Anyway, I am excited about this email client. But I don't see how I can justify paying for it yet. It is good maybe for read-only mode, but if I don't replace mail app, I don't see how it is much different from me just opening fast mail in the browser.

A few of these are not correct.

1. Reply button is below the sender's profile symbol in the thread message header.

2. Thank you for the feedback on activating the notification. This should work as anticipated but it's been quite some time since I received feedback related to notification behaviors so I'll certainly take a look.

3. Images and remote content are blocked by default (similar to Mail.app); clicking the 'photo' button (next to the Flag button) in the message header will reveal these images.

4. Expanding threads by clicking in thread message header white space would be a welcome addition and feature request. I'll add this to the planned feature list. Expansion via body content click will require a bit more investigation, however.

Appreciate the detailed feedback!

These are just a few issues discovered opening the app for 5 minutes. I wish you and the product all the best. And I will be happy to try it again later.

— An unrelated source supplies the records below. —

Organism: Homo sapiens
Source: Harmonizome dataset LINCS L1000 CMAP CRISPR Knockout Consensus Signatures
Set type: gene perturbation
Association: gene-gene associations by differential expression of gene A following perturbation of gene B
Measurement: gene expression by L1000 assay

Increased expression (250):
LAMP5, CXCL12, AKR7A2, ANOS1, GAS1, CPB1, TCTA, CXCL9, AKR7A3, THY1, TAGLN, GJA1, XYLT1, C2CD5, SIRT3, FOXM1, NFATC3, THBS1, TYROBP, FZD1, PAPSS2, CCNB1, EXPH5, SMC1A, CA4,
MICAL2, XIC, ITGAE, CLC, ENC1, NDNF, SFRP4, SERPINA1, NR2F1, MCM6, IMPA2, TEAD4, CLEC7A, PCCB, FBP1, ACAT1, G3BP1, TRMT5, CDH1, RFC3, PLXNC1, FEN1, PSRC1, SPINT2, ACD,
ENPP1, RAD51AP1, UBE2G2, ANPEP, KIF20A, SKP2, ISOC1, MTHFD1, CDC7, CDC42EP3, DDX10, VDAC1, RNASE1, RTN2, NVL, CDC20, ACYP1, BIRC5, TNNT1, COL10A1, THAP12, FCER1G, HEPH, CGRRF1, GINS1,
TMEM109, PRIM1, RBBP8, ENO1, DCXR, MAD2L1, SUB1, FANCL, ORC1, DENND1B, CEP15, LRP2, WT1, PDLIM3, SKIC8, PIP, SHMT2, PDGFC, RBM3, H2AZ1, DNAJA3, LMO3, FCER1A, CACNA2D2, MAP7,
TSPAN4, GUCY2C, AZU1, C1orf174, CDKN1B, NCAPD2, PLS3, MB, CCL5, PTPRE, HAT1, EIF1AX, NRGN, CDH11, PIMREG, ARNT2, ADARB1, TMT1A, FTO, CDKN3, ESR1, EGLN3, PCLO, NELL2, PRKDC,
NTRK2, PCSK6, DGKZ, TMX1, LMNB1, MCM2, SDC2, OIP5, GZMB, CDCA4, AP3M2, RFC5, SALL2, FANCG, AUTS2, CD93, SEH1L, GOLGA8H, TARDBP, MS4A12, CBR3, NPR3, ICMT, COL11A1, EIF3M,
ARMCX2, VAMP1, SLC2A4RG, BGN, FGL2, PAFAH1B1, ADISSP, SUSD4, KAZN, HOPX, DHRS11, CDS1, FCGR2B, CYP2A6, LMNB2, DLGAP5, FGR, TRAPPC2, PHLPP2, ACTL6A, HMGB3, CCL8, SLC6A8, EXT1, PTGER4,
HMGN2, TWIST1, NUCKS1, CRABP1, ASPN, CENPE, GINS2, FRZB, NETO2, RPA3, MAGOHB, CXCL14, TCEAL1, PLEKHM1, RRM1, HNMT, TNNI2, CHST1, CCNB2, PTPRC, GNAQ, MSH2, C1QA, HYOU1, STUB1,
ALOX5AP, F8, LGR4, THAP11, SERPINI1, RASL11B, MCM4, UQCRC2, INSIG1, KIF4A, STAB1, ESRP2, SEMA6A, DIPK1A, FSD1, DCK, NINJ2, MCM5, ANP32A, DNMT3B, ISLR, MACROH2A1, ARHGDIB, KRT7, FXYD6,
HADHA, ERLIN2, NPM3, POLE2, KRAS, RNASEH2A, SUV39H1, DHFR, MT1X, JCHAIN, CANT1, UNG, QTRT1, CSTF2T, MYBL1, POLD2, GAS6, DNMT1, LAPTM5, TK1, CLDN8, USP1, GLTP, SFRP1, APEX1

Decreased expression (249):
HSPA1A, ATF3, CXCL8, MAGEA3, AKAP12, MVP, CCL20, ALDH1A3, AKR1B10, CDKN1A, CYBA, CXCL1, HSPB1, LCN2, CASP7, TPD52L1, RRAGD, KLK11, RNASET2, GNAS, HMOX1, AKR1C2, GLRX, TFPI2, YPEL5,
ISG20, TIPARP, NRCAM, IL6ST, NIBAN1, ALDH1A1, PRAME, TSPAN8, DKK1, POU2AF1, RBPMS, GNG11, RPS4Y1, E2F2, BAG2, BBLN, RPS27L, FGB, KYNU, KDM5D, ALDH3A1, TM4SF1, ITM2C, NT5E, DEFB1,
TCIM, MBNL2, RAMP1, ZMAT3, C1S, SERPINA3, ATP5F1E, RAB13, S100A10, S100P, LYPD1, NEU1, C3, PCDH9, UCP2, COL9A3, TGFA, TFPI, INPP4B, NKX3-1, BIK, LIF, YBX3, GEM, TGM2,
EIF1AY, PTP4A3, MLLT11, PLA1A, WTAP, GADD45A, CNOT4, DNAJB9, DHRS7, MAGEA12, CFI, MX1, JUNB, UCHL1, ROBO1, FOXF1, DCHS1, BTF3P11, PHF11, STK39, CXCL5, SH3TC1, SAT1, HEBP2, CFB,
CHMP2A, ST6GAL1, CYP1B1, HSPH1, EGR1, LBH, MYO1B, SERPINB2, G0S2, SYNM, CHAC1, PLCB1, POLDIP2, DHRS3, SMAD3, KDM5A, TSC22D1, RHOB, GCNT3, MICA, ADRB2, P4HA2, GRK5, FXR1, CD55,
IL1RN, TESC, GDF15, HSPB8, SCRG1, FGG, BTG1, TBC1D8, IGFBP1, DSP, DNAJB2, TNFAIP8, KRT13, PLAAT3, SERPINE1, REG3A, MYO6, EMP1, HMGA2, MMP10, TM4SF4, FUCA1, DDIT3, SULT1C2, S100B,
HSPA4L, AKR1C1, SOD2, HOXB7, TMEM59, GABARAPL1, TNFRSF10B, TAC1, SCG5, F2RL1, COL4A1, TMEM255A, LGALS13, CAV2, SELE, DCBLD2, IFI6, GSN, LTBP2, COX5B, EFNA1, PIK3C3, ELL2, BBX, DNMBP,
BAZ2B, RSRC2, EIF5B, PSCA, LMO2, ORM1, SEMA3B, BUD31, SCAND1, SPP1, GPX3, HTR2B, DUSP10, PROCR, NR3C1, RAB5A, OSMR, GALNT2, MBD2, TRIP12, CNPY3, OSBPL9, STOM, LTF, MDK,
GADD45B, ABCC2, SLC22A3, CDH2, MET, ARL6IP5, NPY, PAPPA, ME1, TLE5, PLOD2, REG1A, ECM1, TNFRSF21, VGLL4, UBASH3A, PMAIP1, ARAP2, MAOA, CSTB, SAMD9, SLAMF1, PERP, PPP1R15A, UBE2H,
LMBRD1, GRB14, TIMP1, HSPE1, AMDHD2, CLU, ACBD3, IER3, ADA, C21orf91, FOXD1, RRAD, ELF1, RPS26, SERPINB8, F5, PARP12, CAB39, IL1B, PTGES, ZNF281, PXDC1, IFIT5, SCEL

Gene set: FSHR
follicle stimulating hormone receptor. The protein encoded by this gene belongs to family 1 of G-protein coupled receptors. It is the receptor for follicle stimulating hormone and functions in gonad development. Mutations in this gene cause ovarian dysgenesis type 1, and also ovarian hyperstimulation syndrome. Alternative splicing results in multiple transcript variants. [provided by RefSeq, Mar 2010] (NCBI Entrez Gene Database, 2492)
Link: https://ncbi.nlm.nih.gov/gene/2492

But at this point, I just don't see myself paying a subscription for an MVP/alpha product, with so many visible bugs, and not working (or not intuitive) basic features.

- Clicking a button for every message to see images is a weird decision, to be honest. I understand some people are more paranoid. But both Mail.app and Fastmail web client provide features for privacy to hide your IP for loading images. There are I guess some WebKit context menus, which suggest that I can download the image or open the image in a new window, and when I click it - nothing happens.

- You are right, there is a reply button. Just not where I expected it, considering I was expecting the same behavior/view as Mail.app. But even that - another bug / unexpected behavior - the reply email (From) chosen first from the list, but not the same email account that received the email. Say I received an email on support@example.com, and when I click Reply - the From account is selected to myaccount@fastmail.fm.

- I don't see any ability to attach inline images to messages. Drag and drop of the image from Finder to the Compose does not work. I see that I can attach documents to the messages, but don't see the ability to create inline messages.

So at this point. I already wasted a trial period to see that the state of the app in a very early alpha/beta. I would call it alpha because I believe there are many basic features are still missing. And it is definitely beta because some basic features don't even work, like lists don't update when I receive new emails.

I am sorry. It is just too early. I can't try again later in a few months, assuming you will release some updates soon. Which is very disappointing. I will give it another try, when I see it again, maybe mentioned somewhere else.

Really wish you actually had a TestFlight first to build the app to v1 and collect feedback. I do feel like there is a good potential of the app. And despite even that I really hate the subscription models, I went ahead and gave your app a try.